Several of us heard Rita Nakashima Brock speak on Martin Luther King Day about the work she’s doing at the Soul Repair Center, working with veterans. I think part of our answer may lie with the model Rita offers. As many of you know, Rita is an activist for peace—she marched against Vietnam, and she marched against Iraq both the first and second times. She also had a soldier for a father. Her mother married a US soldier and moved with Rita to the US when Rita was about three. So Rita knows the struggles and burdens that a soldier bears. She also believes to her core that our country’s comfort with violence and war is what leads us to willingly send our sons and daughters to kill and die for us even at such a severe cost to their wellbeing that 18 veterans per day are committing suicide as a result of the moral injury they have accrued during their service. She meets the immediate need of people, and she simultaneously says, “Hey—there’s another way of being in the world. There’s another way we as a nation can live.” The way Rita is living it out, righteousness looks a lot like healing for ALL.

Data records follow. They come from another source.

Organism: Homo sapiens
Source: Enrichr library GeDiPNet 2023
Set type: genes associated with a disease
Resource: http://gedipnet.bicnirrh.res.in/

Genes (50):
- ABCB1 (ATP binding cassette subfamily B member 1)
- ATM (ATM serine/threonine kinase)
- ATP7B (ATPase copper transporting beta)
- AURKA (aurora kinase A)
- AXL (AXL receptor tyrosine kinase)
- BAP1 (BRCA1 associated deubiquitinase 1)
- BCOR (BCL6 corepressor)
- BRAF (B-Raf proto-oncogene, serine/threonine kinase)
- BRCA2 (BRCA2 DNA repair associated)
- CCND1 (cyclin D1)
- CDKN1B (cyclin dependent kinase inhibitor 1B)
- CYP1A1 (cytochrome P450 family 1 subfamily A member 1)
- DNM3 (dynamin 3)
- EIF4EBP1 (eukaryotic translation initiation factor 4E binding protein 1)
- ESCO2 (establishment of sister chromatid cohesion N-acetyltransferase 2)
- FH (fumarate hydratase)
- FIGNL1 (fidgetin like 1)
- FLCN (folliculin)
- GSTT1 (glutathione S-transferase theta 1)
- HAMP (hepcidin antimicrobial peptide)
- HLTF (helicase like transcription factor)
- HPGDS (hematopoietic prostaglandin D synthase)
- IL2 (interleukin 2)
- IL32 (interleukin 32)
- KLLN (killin, p53 regulated DNA replication inhibitor)
- KYAT1 (kynurenine aminotransferase 1)
- LMNA (lamin A/C)
- MAPK1 (mitogen-activated protein kinase 1)
- MAPK3 (mitogen-activated protein kinase 3)
- MLH1 (mutL homolog 1)
- MSH2 (mutS homolog 2)
- MSH6 (mutS homolog 6)
- NDRG1 (N-myc downstream regulated 1)
- NF2 (NF2, moesin-ezrin-radixin like (MERLIN) tumor suppressor)
- PMS2 (PMS1 homolog 2, mismatch repair system component)
- PTGS2 (prostaglandin-endoperoxide synthase 2)
- RAF1 (Raf-1 proto-oncogene, serine/threonine kinase)
- RANBP1 (RAN binding protein 1)
- RASSF5 (Ras association domain family member 5)
- SLC5A5 (solute carrier family 5 member 5)
- SOD2 (superoxide dismutase 2)
- STK11 (serine/threonine kinase 11)
- TNFRSF9 (TNF receptor superfamily member 9)
- TNFSF10 (TNF superfamily member 10)
- TPH1 (tryptophan hydroxylase 1)
- TPT1 (tumor protein, translationally-controlled 1)
- TSC2 (TSC complex subunit 2)
- UBE2T (ubiquitin conjugating enzyme E2 T)
- VHL (von Hippel-Lindau tumor suppressor)
- WRN (WRN RecQ like helicase)

Set: Kidney Neoplasm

This quenching our thirst and hunger for righteousness may remain murky, but the good news is this: Jesus did not think we were idiots. He believed in us to navigate this complex issue and succeed in building up the realm of God. I’m put in mind of my teaching pastor when I was a student minister, Dwight Bailey, a big teddy bear of a man who would say, “Welcome to the Disciples, where bringing your whole heart does not mean checking your brain at the door.” We are given the gift of pause as we seek righteousness, to ask a few questions in the midst of our actions:
-Who is being helped?
-Who is being harmed?
-What future am I creating with these actions?
As we move into the final verse of our theme song, I want us to think on Julia Ward Howe, the author. She was an active abolitionist and a funder of John Brown’s violent effort to end slavery. In the middle of the night one night she woke up with a vision of the lyrics for this song. When she woke up the next morning she couldn’t remember a word but had written them down in the night without even remembering it—six stanzas. And as she tended the wounded and saw the dead on the battlefields, she came to believe there must be a better way than bloody battle. She became a pacifist, she founded Mother’s Day and tried to establish it on July 4th so that people begin to associate being an American with not sending our sons off to die. She became an activist for women’s rights, believing that women voting might lead to more humane governmental policies and candidates. At every phase in her life, she hungered and thirsted for righteousness: abolitionist, pacifist, feminist.
Let us sing this song remembering that if we truly hunger and thirst for righteousness, it will not always look exactly the same in every moment—it will probably involve us changing. And as the beatitude promises, we will be filled.
Let us sing, remembering the words of Abraham Lincoln, when he was assured by clergy that God was on his side, saying, “that is what Robert E Lee’s clergy are telling him. I would rather concern myself with us being on God’s side.”
Let us strive to be on God’s side, and let us be open to being changed by God in that process.